Whether you realize it or not, you’re full of habits that you hew to every single day. Your morning routine, bedtime ritual, and news consumption while commuting may all play out exactly the same each day. When something is so natural and comfortable it doesn’t need to be recorded and managed in your trusted system because you are the trusted system. Understanding how your mind and body separates habits with things you may categorize as tasks is important for your productivity and organization.

Habits

hab·it
noun

1. an acquired behavior pattern regularly followed until it has become almost involuntary.

A great example of a habit is your morning ritual. You’ll wake up and involuntarily hop out of bed, make the bed, brush your teeth, and do the rest of the things that you do every morning. The habit is so recurring that it has taken your body over and handles all the thinking and execution for you.

Tasks

task, tahsk
noun

1. a definite piece of work assigned to, falling to, or expected of a person; duty.

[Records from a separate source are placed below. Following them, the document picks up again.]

Purine synthesis in Salmonella enterica subsp enterica serovar Enteritidis str 78 1757
Subsystem of AGORA2 Salmonella enterica subsp enterica serovar Enteritidis str 78 1757, a genome-scale metabolic model of Salmonella enterica subsp enterica serovar Enteritidis str 78 1757, version 2.01. It holds 13 reactions and 12 genes.

- N6-(1,2-Dicarboxyethyl)-AMP <-> AMP + Fumarate in the cytosol. adenylsuccinate lyase (EC 4.3.2.2), encoded by SEEE1757_RS37390. Rhea 16856; KEGG R01083; MetaNetX MNXR95493.
- (S)-2-[5-Amino-1-(5-phospho-D-ribosyl)imidazole-4-carboxamido]succinate <-> 5-Amino-1-(5-Phospho-D-ribosyl)imidazole-4-carboxamide + Fumarate in the cytosol. adenylosuccinate lyase (EC 4.3.2.2), encoded by SEEE1757_RS37390. MetaNetX MNXR95494.
- 10-Formyltetrahydrofolate + 5-Amino-1-(5-Phospho-D-ribosyl)imidazole-4-carboxamide <-> 5-Formamido-1-(5-phospho-D-ribosyl)imidazole-4-carboxamide + 5,6,7,8-Tetrahydrofolate in the cytosol. Phosphoribosylaminoimidazolecarboxamide Formyltransferase (EC 2.1.2.3), encoded by 926036.3.3325_12.peg. Rhea 22195; KEGG R04560; MetaNetX MNXR95639.
- H2O + IMP <-> 5-Formamido-1-(5-phospho-D-ribosyl)imidazole-4-carboxamide in the cytosol. IMP Cyclohydrolase (EC 2.1.2.3, 3.5.4.10), encoded by 926036.3.3325_12.peg. Rhea 18448; KEGG R01127; MetaNetX MNXR100783.
- L-glutamine + H2O + 5-Phospho-alpha-D-ribose 1-diphosphate -> L-glutamate + Diphosphate + 5-Phospho-beta-D-ribosylamine in the cytosol. Glutamine Phosphoribosyldiphosphate Amidotransferase (EC 2.4.2.14), encoded by 926036.3.385.peg. Rhea 14908; KEGG R01072; MetaNetX MNXR100287.
- ATP + Glycine + 5-Phospho-beta-D-ribosylamine -> ADP + N1-(5-Phospho-D-ribosyl)glycinamide + H+ + phosphate in the cytosol. phosphoribosylglycinamide synthetase (EC 6.3.4.13), encoded by 926036.3.3324.peg. MetaNetX MNXR69784.
- 10-Formyltetrahydrofolate + N1-(5-Phospho-D-ribosyl)glycinamide -> N2-Formyl-N1-(5-phospho-D-ribosyl)glycinamide + H+ + 5,6,7,8-Tetrahydrofolate in the cytosol. phosphoribosylglycinamide formyltransferase, irreversible (EC 2.1.2.2), encoded by 926036.3.2160_4.peg or 926036.3.4123_3.peg. MetaNetX MNXR2551.
- ATP + N2-Formyl-N1-(5-phospho-D-ribosyl)glycinamide + L-glutamine + H2O -> ADP + 2-(Formamido)-N1-(5-phospho-D-ribosyl)acetamidine + L-glutamate + H+ + phosphate in the cytosol. Phosphoribosylformylglycinamidine Synthase (EC 6.3.5.3), encoded by 926036.3.4200_5_6.peg or 926036.3.4200_5_6.peg. MetaNetX MNXR103165.
- ATP + 2-(Formamido)-N1-(5-phospho-D-ribosyl)acetamidine -> ADP + 5-amino-1-(5-phospho-D-ribosyl)imidazole + 2 H+ + phosphate in the cytosol. phosphoribosylaminoimidazole synthase (EC 6.3.3.1), encoded by 926036.3.4122_8.peg. MetaNetX MNXR103157.
- 5-amino-1-(5-phospho-D-ribosyl)imidazole + ATP + Bicarbonate -> 5-amino-1-(5-phospho-D-ribosyl)imidazole-4-carboxylate + ADP + H+ + phosphate in the cytosol. Phosphoribosylaminoimidazole carboxylase (EC 4.1.1.21), encoded by 926036.3.4517_15.peg. MetaNetX MNXR79878.
- 5-amino-1-(5-phospho-D-ribosyl)imidazole-4-carboxylate + L-aspartate + ATP -> (S)-2-[5-Amino-1-(5-phospho-D-ribosyl)imidazole-4-carboxamido]succinate + ADP + H+ + phosphate in the cytosol. phosphoribosylaminoimidazolesuccinocarboxamide synthase (EC 6.3.2.6), encoded by 926036.3.4107_10.peg. MetaNetX MNXR103158.
- ATP + Formate + N1-(5-Phospho-D-ribosyl)glycinamide -> ADP + N2-Formyl-N1-(5-phospho-D-ribosyl)glycinamide + H+ + phosphate in the cytosol. GAR transformylase-T (EC 2.1.2.-), encoded by SEEE1757_RS33960. MetaNetX MNXR2552.
- ATP + Inosine -> ADP + H+ + IMP in the cytosol. Insosine Kinase (EC 2.7.1.73), encoded by SEEE1757_RS44775. Rhea 21143; KEGG R01131; MetaNetX MNXR100845.

Genes: SEEE1757_RS37390, 926036.3.3325_12.peg, 926036.3.4517_15.peg, 926036.3.2160_4.peg, 926036.3.4123_3.peg, SEEE1757_RS33960, 926036.3.385.peg, SEEE1757_RS44775, 926036.3.3324.peg, 926036.3.4122_8.peg, 926036.3.4107_10.peg, 926036.3.4200_5_6.peg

As we’ve discussed, a task is a single action that has to get done. Your morning ritual habit is technically comprised of multiple tasks. Breaking it down we can find a handful of specific items that have clear outcomes — but we don’t understand our habits as multiple tasks; they’re merely one big conglomerate known as, "the morning ritual".

Evolution: Task ⇨ Habit

There will come a point when you get so involved with your trusted task manager that you record everything that has to get done. You may find yourself scheduling and setting deadlines for things like sleeping, eating dinner, and commuting. It’s okay to keep track of all the things you’re doing and going to do but when there’s a more efficient and effective method it’s your duty to optimize the system.

When you notice things are going into the task manager grouped together and always at the same time and/or place, it may be a sign to form a habit. It’s redundant and time-consuming to check off, "shred documents before leaving the office" or, "brush teeth before bed" ever single day. Managing the actual task of shredding and brushing your teeth is going to accumulate to a significant chunk of time that could’ve been avoided if you formed habits that took care of these things on auto-pilot.

This is different from a recurring task like, "add hours and email invoice" that has to be done every 14 days. No one is expected to habitually take care of something that infrequent and so easily forgettable. However, some habits for me may be definite daily or weekly reminders for you. Many people need a bound weekly task that forces them to review their task manager when I take care of that completely on my own.

Single-Step & Multi-Faceted Habits

Not all tasks are created equal — as we’ve discussed, many times a task will turn into a project. This is not a problem and in fact easier to understand, if slightly more difficult to maintain, than if we weren’t looking at a project. Although projects look more complex, they’re easier to execute because of the well-defined steps. This translates well to habits because there are almost always multiple steps that have to be executed.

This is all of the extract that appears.